My data comes from a database of 323 addresses. The distribution has some upper-end outliers (positively-skewed). It is normally distributed without the outliers (I tested it.)

Min: 12 1st quartile: 19 Mean (w/ outliers): 23.04 Mean w/o outliers): 22.79 3rd quartile: 26 Max (w/ outliers): 47 Max (w/o outliers): 35

Median: 23 Mode: 24 Std.

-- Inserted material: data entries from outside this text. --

Citrate cycle (TCA cycle, Krebs cycle) (module M00009, complete in this genome):
Step 1: Acetyl-CoA + Oxaloacetate <=> Citrate. Citrate + CoA <=> Acetyl-CoA + H2O + Oxaloacetate (R00351, EC 2.3.3.1). Catalysed by citrate synthase: gltA (J4P68_0000800), J4P68_0021335, J4P68_0021340.
Step 2: Citrate <=> Isocitrate. Citrate <=> cis-Aconitate + H2O (R01325, EC 4.2.1.3). Catalysed by aconitate hydratase A / 2-methylisocitrate dehydratase: acnA (J4P68_0018300). Then: Isocitrate <=> cis-Aconitate + H2O (R01900, EC 4.2.1.3). Catalysed by aconitate hydratase A / 2-methylisocitrate dehydratase: acnA. Alternatively: Citrate <=> Isocitrate (R01324, EC 4.2.1.3). Catalysed by aconitate hydratase A / 2-methylisocitrate dehydratase: acnA.
Step 3: Isocitrate <=> 2-Oxoglutarate. Isocitrate + NADP+ <=> Oxalosuccinate + NADPH + H+ (R01899, EC 1.1.1.42). Catalysed by isocitrate dehydrogenase: J4P68_0005525. Then: Oxalosuccinate <=> 2-Oxoglutarate + CO2 (R00268, EC 1.1.1.42). Catalysed by isocitrate dehydrogenase: J4P68_0005525. Alternatively: Isocitrate + NADP+ <=> 2-Oxoglutarate + CO2 + NADPH + H+ (R00267, EC 1.1.1.42). Catalysed by isocitrate dehydrogenase: J4P68_0005525.
Step 4: 2-Oxoglutarate + Enzyme N6-(lipoyl)lysine => [Dihydrolipoyllysine-residue succinyltransferase] S-succinyldihydrolipoyllysine. 2-Oxoglutarate + Thiamin diphosphate <=> 3-Carboxy-1-hydroxypropyl-ThPP + CO2 (R00621, EC 1.2.4.2). Catalysed by 2-oxoglutarate dehydrogenase E1 component: J4P68_0018230. Then: 3-Carboxy-1-hydroxypropyl-ThPP + Enzyme N6-(lipoyl)lysine <=> [Dihydrolipoyllysine-residue succinyltransferase] S-succinyldihydrolipoyllysine + Thiamin diphosphate (R03316, EC 1.2.4.2). Catalysed by 2-oxoglutarate dehydrogenase E1 component: J4P68_0018230. Alternatively: 2-Oxoglutarate + Enzyme N6-(lipoyl)lysine <=> [Dihydrolipoyllysine-residue succinyltransferase] S-succinyldihydrolipoyllysine + CO2 (R01700, EC 1.2.4.2). Catalysed by 2-oxoglutarate dehydrogenase E1 component: J4P68_0018230.
Step 5: [Dihydrolipoyllysine-residue succinyltransferase] S-succinyldihydrolipoyllysine => Succinyl-CoA + Enzyme N6-(dihydrolipoyl)lysine. Succinyl-CoA + Enzyme N6-(dihydrolipoyl)lysine <=> CoA + [Dihydrolipoyllysine-residue succinyltransferase] S-succinyldihydrolipoyllysine (R02570, EC 2.3.1.61). Catalysed by 2-oxoglutarate dehydrogenase E2 component (dihydrolipoamide succinyltransferase): odhB (J4P68_0018225).
Step 6: Enzyme N6-(dihydrolipoyl)lysine <=> Enzyme N6-(lipoyl)lysine. Enzyme N6-(dihydrolipoyl)lysine + NAD+ <=> Enzyme N6-(lipoyl)lysine + NADH + H+ (R07618, EC 1.8.1.4). Catalysed by dihydrolipoyl dehydrogenase: lpdA (J4P68_0000540), lpdA (J4P68_0018215).
- Alternative to steps 4-5: 2-Oxoglutarate <=> Succinyl-CoA. 2 Reduced ferredoxin + Succinyl-CoA + CO2 + 2 H+ <=> 2 Oxidized ferredoxin + 2-Oxoglutarate + CoA (R01197, EC 1.2.7.11, 1.2.7.3). Catalysed by 2-oxoglutarate/2-oxoacid ferredoxin oxidoreductase subunit alpha: J4P68_0009395; 2-oxoglutarate/2-oxoacid ferredoxin oxidoreductase subunit beta: J4P68_0009400.
Step 7: Succinyl-CoA <=> Succinate. ATP + Succinate + CoA <=> ADP + Orthophosphate + Succinyl-CoA (R00405, EC 6.2.1.5). Catalysed by succinyl-CoA synthetase alpha subunit: sucD (J4P68_0018235); succinyl-CoA synthetase beta subunit: sucC (J4P68_0018245).
Step 8: Succinate <=> Fumarate. Quinone + Succinate <=> Hydroquinone + Fumarate (R02164, EC 1.3.5.1). Catalysed by succinate dehydrogenase flavoprotein subunit: sdhA (J4P68_0018590); succinate dehydrogenase iron-sulfur subunit: J4P68_0018595; succinate dehydrogenase cytochrome b subunit: sdhC (J4P68_0018580); succinate dehydrogenase membrane anchor subunit: sdhD (J4P68_0018585).
Step 9: Fumarate <=> (S)-Malate. (S)-Malate <=> Fumarate + H2O (R01082, EC 4.2.1.2). Catalysed by fumarate hydratase, class I: J4P68_0005730; fumarate hydratase, class II: fumC (J4P68_0008245).
Step 10: (S)-Malate <=> Oxaloacetate. (S)-Malate + NAD+ <=> Oxaloacetate + NADH + H+ (R00342, EC 1.1.1.37). Catalysed by malate dehydrogenase: mdh (J4P68_0018250).

Tetrahydrofolate biosynthesis, GTP => THF (module M00126, complete in this genome):
Step 1: GTP <=> Formamidopyrimidine nucleoside triphosphate. GTP + H2O <=> Formamidopyrimidine nucleoside triphosphate (R00428, EC 3.5.4.16). Catalysed by GTP cyclohydrolase IA: folE (J4P68_0004270).
Step 2: Formamidopyrimidine nucleoside triphosphate <=> 2,5-Diaminopyrimidine nucleoside triphosphate. Formamidopyrimidine nucleoside triphosphate + H2O <=> 2,5-Diaminopyrimidine nucleoside triphosphate + Formate (R05046, EC 3.5.4.16). Catalysed by GTP cyclohydrolase IA: folE.
Step 3: 2,5-Diaminopyrimidine nucleoside triphosphate <=> 2,5-Diamino-6-(5'-triphosphoryl-3',4'-trihydroxy-2'-oxopentyl)-amino-4-oxopyrimidine (R05048, EC 3.5.4.16). Catalysed by GTP cyclohydrolase IA: folE.
Step 4: 2,5-Diamino-6-(5'-triphosphoryl-3',4'-trihydroxy-2'-oxopentyl)-amino-4-oxopyrimidine <=> 7,8-Dihydroneopterin 3'-triphosphate. 7,8-Dihydroneopterin 3'-triphosphate + H2O <=> 2,5-Diamino-6-(5'-triphosphoryl-3',4'-trihydroxy-2'-oxopentyl)-amino-4-oxopyrimidine (R04639, EC 3.5.4.16). Catalysed by GTP cyclohydrolase IA: folE.
Step 5: 7,8-Dihydroneopterin 3'-triphosphate <=> Dihydroneopterin phosphate. Reaction R04638. No gene of this genome is placed on this step.
Step 6: Dihydroneopterin phosphate <=> 7,8-Dihydroneopterin. Reaction R04621. No gene of this genome is placed on this step.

Dev (w/ outliers): 5.20 Std. Dev (w/o outliers): 4.70

Ranges based on data including outliers 68.2% of data 17.8 - 28.2 95.4% of data 12.6 - 33.4 99.7% of data 7.4 - 38.6

Ranges based on data outliers excluded 68.2% of data 18.1 - 27.5 95.4% of data 13.4 - 32.2 99.7% of data 8.7 - 36.9

If you sign up for http://www.abcdefghijklmnopqrstuvwxyzabcdefghijklmnopqrstuvwxyzabcdefghijk.com/ then your email address would surely be an outlier :)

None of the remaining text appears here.